> [TASK DESCRIPTION]: Output range, inclusive: from the line containing "6. ATP:L-methionine S-adenosyltransferase" to the line containing "9. Succinyl-CoA:L-homoserine O-succinyltransferase". Restate those lines from the data below word for word and only those.

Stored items
──────────

Lactobacillus rhamnosus L31 (Tjmoutinho/Lactobacillus): Cysteine and methionine metabolism
Organism: Lacticaseibacillus rhamnosus
11 reactions and 13 genes.
The model file names no subsystems; reactions are grouped by the subsystem or pathway that their identifiers have in BiGG, VMH, KEGG or MetaCyc.

1. Methylthioadenosine methylthioribohydrolase (rxn01021_c), EC 3.2.2.16, 3.2.2.9
   H2O + 5-Methylthioadenosine <-> Adenine + 5-Methylthio-D-ribose  (cytosol)
   Genes: 1390386_._3_._peg_._496 and 1390386_._3_._peg_._496

2. S-Adenosyl-L-homocysteine homocysteinylribohydrolase (rxn00143_c), EC 3.2.2.9
   H2O + S-Adenosyl-homocysteine <-> Adenine + S-Ribosylhomocysteine  (cytosol)
   Genes: 1390386_._3_._peg_._496 and 1390386_._3_._peg_._496

3. 3-Mercaptolactate:NAD+ oxidoreductase (rxn02228_c), EC 1.1.1.27
   NAD + 3-Mercaptolactate <-> NADH + H+ + Mercaptopyruvate  (cytosol)
   Genes: 1390386_._3_._peg_._1673 or 1390386_._3_._peg_._1744 or 1390386_._3_._peg_._2645 or 1390386_._3_._peg_._517

4. 2-keto-4-methylthiobutyrate transamination (rxn05108_c), EC 2.6.1.5, 2.6.1.57
   L-Glutamate + 4-methylthio 2-oxobutyrate <-> 2-Oxoglutarate + L-Methionine  (cytosol)
   Genes: 1390386_._3_._peg_._2062

5. 5-Methyltetrahydropteroyltri-L-glutamate:L-homocysteine S-methyltransferase (rxn03052_c), EC 2.1.1.14
   Homocysteine + 5-Methyltetrahydropteroyltri-L-glutamate <-> L-Methionine + Tetrahydropteroyltri-L-glutamate  (cytosol)
   Genes: 1390386_._3_._peg_._2634

6. ATP:L-methionine S-adenosyltransferase (rxn00126_c), EC 2.5.1.6
   H2O + ATP + L-Methionine -> Phosphate + PPi + S-Adenosyl-L-methionine + H+  (cytosol)
   Genes: 1390386_._3_._peg_._61

7. S-Adenosyl-L-homocysteine hydrolase (rxn00141_c), EC 3.3.1.1
   H2O + S-Adenosyl-homocysteine <-> Homocysteine + Adenosine  (cytosol)
   Genes: 1390386_._3_._peg_._1917

8. 5-Methyltetrahydrofolate:L-homocysteine S-methyltransferase (rxn00693_c), EC 2.1.1.13
   Homocysteine + 5-Methyltetrahydrofolate -> L-Methionine + Tetrahydrofolate  (cytosol)

9. Succinyl-CoA:L-homoserine O-succinyltransferase (rxn01304_c), EC 2.3.1.46
   Succinyl-CoA + L-Homoserine -> CoA + O-Succinyl-L-homoserine  (cytosol)
   Genes: 1390386_._3_._peg_._2616

10. O3-acetyl-L-serine:hydrogen-sulfide 2-amino-2-carboxyethyltransferase (rxn00649_c), EC 2.5.1.47, 2.5.1.65
   H2S + O-Acetyl-L-serine -> Acetate + L-Cysteine  (cytosol)
   Genes: 1390386_._3_._peg_._2617

11. L-Cysteine hydrogen-sulfide-lyase (deaminating; pyruvate-forming) (rxn00566_c), EC 4.1.99.1, 4.4.1.1, 4.4.1.28
   H2O + L-Cysteine -> NH3 + Pyruvate + H+ + H2S  (cytosol)
   Genes: 1390386_._3_._peg_._2619 or 1390386_._3_._peg_._77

──────────

> [SOLUTION TO THE EXERCISE]:
6. ATP:L-methionine S-adenosyltransferase (rxn00126_c), EC 2.5.1.6
   H2O + ATP + L-Methionine -> Phosphate + PPi + S-Adenosyl-L-methionine + H+  (cytosol)
   Genes: 1390386_._3_._peg_._61

7. S-Adenosyl-L-homocysteine hydrolase (rxn00141_c), EC 3.3.1.1
   H2O + S-Adenosyl-homocysteine <-> Homocysteine + Adenosine  (cytosol)
   Genes: 1390386_._3_._peg_._1917

8. 5-Methyltetrahydrofolate:L-homocysteine S-methyltransferase (rxn00693_c), EC 2.1.1.13
   Homocysteine + 5-Methyltetrahydrofolate -> L-Methionine + Tetrahydrofolate  (cytosol)

9. Succinyl-CoA:L-homoserine O-succinyltransferase (rxn01304_c), EC 2.3.1.46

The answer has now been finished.